[Extracted records]

Pathway: O-Antigen repeat unit biosynthesis - Streptomyces viridosporus
KEGG pathway svd00542
Organism: Streptomyces viridosporus (Prokaryotes > Bacteria > Actinomycetota > Streptomyces)
Class: Metabolism > Glycan biosynthesis and metabolism

O-antigen is a repetitive glycan polymer synthesized as the most variable part in the lipopolysaccharide (LPS) biosynthesis (map00541). Structural diversity of O-antigen repeat units results from genetic diversity as summarized here for completely sequenced Escherichia coli genomes, many of which are for pathogenic strains.

## Genes
* CP969_25980: undecaprenyl/decaprenyl-phosphate alpha-N-acetylglucosaminyl 1-phosphate transferase [K02851; EC 2.7.8.33, 2.7.8.35]
* CP969_20835: undecaprenyl/decaprenyl-phosphate alpha-N-acetylglucosaminyl 1-phosphate transferase [K02851; EC 2.7.8.33, 2.7.8.35]
Biotin biosynthesis in Flavobacterium cupreum

Class: Cofactor biosynthesis. Proteins placed by automatic annotation (unreviewed entries).

Sub-pathway: 7,8-diaminononanoate from 8-amino-7-oxononanoate (SAM route)
Step 1 of 1: adenosylmethionine--8-amino-7-oxononanoate transaminase (EC 2.6.1.62). Genes: bioA (D0817_13995, A0A434A5Q7)
  (8S)-8-amino-7-oxononanoate + S-adenosyl-L-methionine = S-adenosyl-4-methylsulfanyl-2-oxobutanoate + (7R,8S)-7,8-diammoniononanoate [RHEA:16861]

Sub-pathway: biotin from 7,8-diaminononanoate
Step 1 of 2: dethiobiotin synthase (EC 6.3.3.3). Genes: bioD (D0817_13990, A0A434A5Q0)
  (7R,8S)-7,8-diammoniononanoate + CO2 + ATP = (4R,5S)-dethiobiotin + ADP + phosphate + 3 H(+) [RHEA:15805]
  (7R,8S)-8-amino-7-(carboxyamino)nonanoate + ATP = (4R,5S)-dethiobiotin + ADP + phosphate + H(+) [RHEA:63684]
Step 2 of 2: biotin synthase (EC 2.8.1.6). Genes: bioB (D0817_14040, A0A434A5R2)
  (4R,5S)-dethiobiotin + (sulfur carrier)-SH + 2 reduced [2Fe-2S]-[ferredoxin] + 2 S-adenosyl-L-methionine = (sulfur carrier)-H + biotin + 2 5'-deoxyadenosine + 2 L-methionine + 2 oxidized [2Fe-2S]-[ferredoxin] [RHEA:22060]
Organism: Leeuwenhoekiella blandensis MED217. Proteins placed by automatic annotation (unreviewed entries).

Sub-pathway: 7,8-diaminononanoate from 8-amino-7-oxononanoate (SAM route)
Step 1 of 1: adenosylmethionine--8-amino-7-oxononanoate transaminase (EC 2.6.1.62). Genes: bioA (MED217_00740, A3XQ91)
  (8S)-8-amino-7-oxononanoate + S-adenosyl-L-methionine = S-adenosyl-4-methylsulfanyl-2-oxobutanoate + (7R,8S)-7,8-diammoniononanoate [RHEA:16861]

Sub-pathway: biotin from 7,8-diaminononanoate
Step 1 of 2: dethiobiotin synthase (EC 6.3.3.3). Genes: bioD (MED217_00730, A3XQ98)
  (7R,8S)-7,8-diammoniononanoate + CO2 + ATP = (4R,5S)-dethiobiotin + ADP + phosphate + 3 H(+) [RHEA:15805]
Step 2 of 2: biotin synthase (EC 2.8.1.6). Genes: bioB (MED217_00765, A3XQ86)
  (4R,5S)-dethiobiotin + (sulfur carrier)-SH + 2 reduced [2Fe-2S]-[ferredoxin] + 2 S-adenosyl-L-methionine = (sulfur carrier)-H + biotin + 2 5'-deoxyadenosine + 2 L-methionine + 2 oxidized [2Fe-2S]-[ferredoxin] [RHEA:22060]

Pathway: biotin biosynthesis (cofactor biosynthesis) in Leeuwenhoekiella blandensis MED217.
Biotin biosynthesis in Streptomyces bathyalis

Class: Cofactor biosynthesis. Proteins placed by automatic annotation (unreviewed entries).

Sub-pathway: 7,8-diaminononanoate from 8-amino-7-oxononanoate (SAM route)
Step 1 of 1: adenosylmethionine--8-amino-7-oxononanoate transaminase (EC 2.6.1.62). Genes: bioA (G4Z16_31080, A0A7T1TDU2)
  (8S)-8-amino-7-oxononanoate + S-adenosyl-L-methionine = S-adenosyl-4-methylsulfanyl-2-oxobutanoate + (7R,8S)-7,8-diammoniononanoate [RHEA:16861]

Sub-pathway: biotin from 7,8-diaminononanoate
Step 1 of 2: dethiobiotin synthase (EC 6.3.3.3). Genes: bioD (G4Z16_31075, A0A7T1TBZ1)
  (7R,8S)-7,8-diammoniononanoate + CO2 + ATP = (4R,5S)-dethiobiotin + ADP + phosphate + 3 H(+) [RHEA:15805]
Step 2 of 2: biotin synthase (EC 2.8.1.6). Genes: bioB (G4Z16_31085, A0A7T1TBU9)
  (4R,5S)-dethiobiotin + (sulfur carrier)-SH + 2 reduced [2Fe-2S]-[ferredoxin] + 2 S-adenosyl-L-methionine = (sulfur carrier)-H + biotin + 2 5'-deoxyadenosine + 2 L-methionine + 2 oxidized [2Fe-2S]-[ferredoxin] [RHEA:22060]
Organism: Halopiger aswanensis. Proteins placed by automatic annotation (unreviewed entries).

Sub-pathway: biotin from 7,8-diaminononanoate
Step 1 of 2: dethiobiotin synthase (EC 6.3.3.3). Genes: bioD (ATJ93_1657, A0A3R7DCM7)
  (7R,8S)-7,8-diammoniononanoate + CO2 + ATP = (4R,5S)-dethiobiotin + ADP + phosphate + 3 H(+) [RHEA:15805]
Step 2 of 2: biotin synthase (EC 2.8.1.6). Genes: bioB (ATJ93_1654, A0A3R7HI47)
  (4R,5S)-dethiobiotin + (sulfur carrier)-SH + 2 reduced [2Fe-2S]-[ferredoxin] + 2 S-adenosyl-L-methionine = (sulfur carrier)-H + biotin + 2 5'-deoxyadenosine + 2 L-methionine + 2 oxidized [2Fe-2S]-[ferredoxin] [RHEA:22060]

Pathway: biotin biosynthesis (cofactor biosynthesis) in Halopiger aswanensis.
Biotin biosynthesis in Brucella microti CCM 4915

Class: Cofactor biosynthesis. Proteins placed by automatic annotation (unreviewed entries).

Sub-pathway: 7,8-diaminononanoate from 8-amino-7-oxononanoate (SAM route)
Step 1 of 1: adenosylmethionine--8-amino-7-oxononanoate transaminase (EC 2.6.1.62). Genes: bioA (BMI_II485, C7LHX9)
  (8S)-8-amino-7-oxononanoate + S-adenosyl-L-methionine = S-adenosyl-4-methylsulfanyl-2-oxobutanoate + (7R,8S)-7,8-diammoniononanoate [RHEA:16861]

Sub-pathway: biotin from 7,8-diaminononanoate
Step 1 of 2: dethiobiotin synthase (EC 6.3.3.3). Genes: bioD (BMI_II486, C7LHY0)
  (7R,8S)-7,8-diammoniononanoate + CO2 + ATP = (4R,5S)-dethiobiotin + ADP + phosphate + 3 H(+) [RHEA:15805]
  (7R,8S)-8-amino-7-(carboxyamino)nonanoate + ATP = (4R,5S)-dethiobiotin + ADP + phosphate + H(+) [RHEA:63684]
Step 2 of 2: biotin synthase (EC 2.8.1.6). Genes: bioB (BMI_II488, C7LHY2)
  (4R,5S)-dethiobiotin + (sulfur carrier)-SH + 2 reduced [2Fe-2S]-[ferredoxin] + 2 S-adenosyl-L-methionine = (sulfur carrier)-H + biotin + 2 5'-deoxyadenosine + 2 L-methionine + 2 oxidized [2Fe-2S]-[ferredoxin] [RHEA:22060]

Not placed at a step:
Member. Genes: bioZ (BMI_II484, C7LHX8)
  malonyl-[ACP] + an acyl-CoA + H(+) = a 3-oxoacyl-[ACP] + CO2 + CoA [RHEA:44448]
  glutaryl-CoA + malonyl-[ACP] + H(+) = 3-oxo-6-carboxyhexanoyl-[ACP] + CO2 + CoA [RHEA:67904]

YOUR INSTRUCTIONS - All lines from the one containing "malonyl-[ACP] + an" through the end of the records, both ends included, are to be quoted exactly; please add nothing else.

RESULT OF THE TASK -
  malonyl-[ACP] + an acyl-CoA + H(+) = a 3-oxoacyl-[ACP] + CO2 + CoA [RHEA:44448]
  glutaryl-CoA + malonyl-[ACP] + H(+) = 3-oxo-6-carboxyhexanoyl-[ACP] + CO2 + CoA [RHEA:67904]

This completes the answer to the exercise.